*** Opening of PROVIDED RECORDS ***
Type: synthetic organic

Targets:
- 5-HT1A receptor [HTR1A] (antagonist; pKi 6.4; human; PMID 9760039)
- 5-HT2A receptor [HTR2A] (antagonist; pKi 8.6; human; PMID 2233697)
- 5-HT7 receptor [Htr7] (antagonist; pKi 7.5; mouse; PMID 8394987)
- 5-HT7 receptor [Htr7] (antagonist; pKi 7.0; rat; PMID 8397408)
- D1 receptor [DRD1] (antagonist; pKi 6.5-8.5; human; PMID 1826762, 7525564)
- D2 receptor [DRD2] (antagonist; pKi 7.5-8.7; human; PMID 8301582, 7907989, 7576010, 8301592)
- D3 receptor [Drd3] (antagonist; pKi 7.3-7.5; rat; PMID 7576010)
- D3 receptor [DRD3] (antagonist; pKi 6.7-8.0; human; PMID 8301582, 8531103, 8301592)
- D4 receptor [DRD4] (antagonist; pKi 6.3; human; PMID 8967990)
- D5 receptor [DRD5] (antagonist; pKi 7.6; human; PMID 1826762)

Ligand: (+)-butaclamol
*** Close of PROVIDED RECORDS ***
### ASSIGNED TASK
Look above and repeat, character for character, the lines from the first one to the line with "- 5-HT7 receptor [Htr7] (antagonist; pKi 7.0;", counting both.

### ANSWER SPACE
Type: synthetic organic

Targets:
- 5-HT1A receptor [HTR1A] (antagonist; pKi 6.4; human; PMID 9760039)
- 5-HT2A receptor [HTR2A] (antagonist; pKi 8.6; human; PMID 2233697)
- 5-HT7 receptor [Htr7] (antagonist; pKi 7.5; mouse; PMID 8394987)
- 5-HT7 receptor [Htr7] (antagonist; pKi 7.0; rat; PMID 8397408)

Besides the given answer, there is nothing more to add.